-- Task description --
Wherever the word "characterization" appears in the entries, copy the whole line.

Records from a dataset

---*---

- leucine-rich repeat receptor-like protein kinase PEPR (PEPR, K28089): Arabidopsis PEPR2, PEPR1
- proto-oncogene serine/threonine-protein kinase mos (MOS, K04367): human MOS
- kinase suppressor of Ras 2 (KSR2, K18529): human KSR2
- serine/threonine-protein kinase TNNI3K (TNNI3K, K17535): human FPGT-TNNI3K, TNNI3K
- interleukin-1 receptor-associated kinase 4 (IRAK4, K04733): human IRAK4
- eukaryotic translation initiation factor 2-alpha kinase 2 (EIF2AK2, K16195): human EIF2AK2
- titin (TTN, K12567): human TTN
- serine/threonine-protein kinase/endoribonuclease IRE1 (ERN1, K08852): human ERN1; budding yeast IRE1; Arabidopsis IRE1A
- p21-activated kinase 1 (PAK1, K04409): human PAK1; budding yeast STE20
- serine/threonine-protein kinase CHEK1 (CHEK1, K02216): human CHEK1; budding yeast CHK1
- serine/threonine-protein kinase Nek10 (NEK10, K20879): human NEK10
- WNK lysine deficient protein kinase (WNK, PRKWNK, K08867): human WNK1, WNK4, WNK3, WNK2; Arabidopsis WNK7, WNK10, WNK1, WNK6, WNK2, WNK3, WNK5, WNK9, WNK8, AT5G55560, WNK4
- serine/threonine-protein kinase PknK (pknK, K13419)
- uncharacterized serine/threonine-protein kinase SgK494 (SGK494, K17529): human RSKR
- ribosomal protein S6 kinase alpha-5 (RPS6KA5, MSK1, K04445): human RPS6KA5

[History]
- EC 2.7.11.1 created 2005 (EC 2.7.1.37 part-incorporated 2005

[References]
- Damuni Z and Reed LJ. Purification and properties of a protamine kinase and a type II casein kinase from bovine kidney mitochondria. Arch Biochem Biophys 262:574-84 (1988) PMID:2835010
- Baggio B et al. A simple procedure for the purification of rat liver phosvitin kinase. Biochim Biophys Acta 212:515-7 (1970) PMID:5456997
- Jergil B and Dixon GH. Protamine kinase from rainbow trout testis. Partial purification and characterization. J Biol Chem 245:425-34 (1970) PMID:4312674
- Langan TA. Action of adenosine 3',5'-monophosphate-dependent histone kinase in vivo. J Biol Chem 244:5763-5 (1969) PMID:4310608
- Takeuchi M and Yanagida M. A mitotic role for a novel fission yeast protein kinase dsk1 with cell cycle stage dependent phosphorylation and localization. Mol Biol Cell 4:247-60 (1993) PMID:8485317
- Gross T et al. Functional analysis of the fission yeast Prp4 protein kinase involved in pre-mRNA splicing and isolation of a putative mammalian homologue. Nucleic Acids Res 25:1028-35 (1997) PMID:9102632
- Wang Y et al. Isolation and characterization of cDNAs for the protein kinase HIPK2. Biochim Biophys Acta 1518:168-72 (2001) PMID:11267674
Organism: Homo sapiens

Complexes listed under this subunit:
1. [this subunit] x2 [PDB; PDB:5mhl, PDB:1ex0, PDB:5mhn, PDB:1ggu, PDB:1fie, PDB:1f13, PDB:4kty, PDB:5mho]
2. Coagulation factor XIIIa complex: [this subunit] x2, F13B x2 [ComplexPortal, PDB; PMID 27363989, 14755292, 12524220; PDB:8cmu, PDB:8cmt]

Subunit: F13A1
Extrinsic and intrinsic apoptotic pathways
Regulated Cell Death of Alveolar Macrophages in Acute Lung Inflammation: Current Knowledge and Perspectives. Siwei Xia, et al. J Inflamm Res. 2024;17(NA). PMC11669335, F2

The extrinsic and intrinsic apoptotic pathways. The extrinsic apoptotic pathway is activated when the ligand activates the death receptor, recruiting FADD and Caspase-8/10 to form the death-inducing signalling complex (DISC). Subsequent activation of Caspase-8/10 and death effector Caspase-3/7 induces apoptosis. The intrinsic apoptotic pathway involves the activity of the BCL-2 family of proteins located in the outer mitochondrial membrane, and many stimuli lead to permeability of the mitochondrial outer membrane (MOMP) and further release of cytochrome C. The latter binds to APAF-1 to form the DISC. The latter binds APAF-1 to form apoptotic bodies, which then activate Caspase-9 and downstream Caspase-3/7. In some cells, Bid cleavage also activates BAK/BAX thereby leading to the release of cytochrome c from mitochondria and promoting apoptosis. Created in BioRender. Xia, S. (2024) https://BioRender.com/z40q507

Candidate Homo sapiens genes, from OCR of the figure and alias matching: FADD, BAX, BID, APAF1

---*---

-- Output --
- Jergil B and Dixon GH. Protamine kinase from rainbow trout testis. Partial purification and characterization. J Biol Chem 245:425-34 (1970) PMID:4312674
- Wang Y et al. Isolation and characterization of cDNAs for the protein kinase HIPK2. Biochim Biophys Acta 1518:168-72 (2001) PMID:11267674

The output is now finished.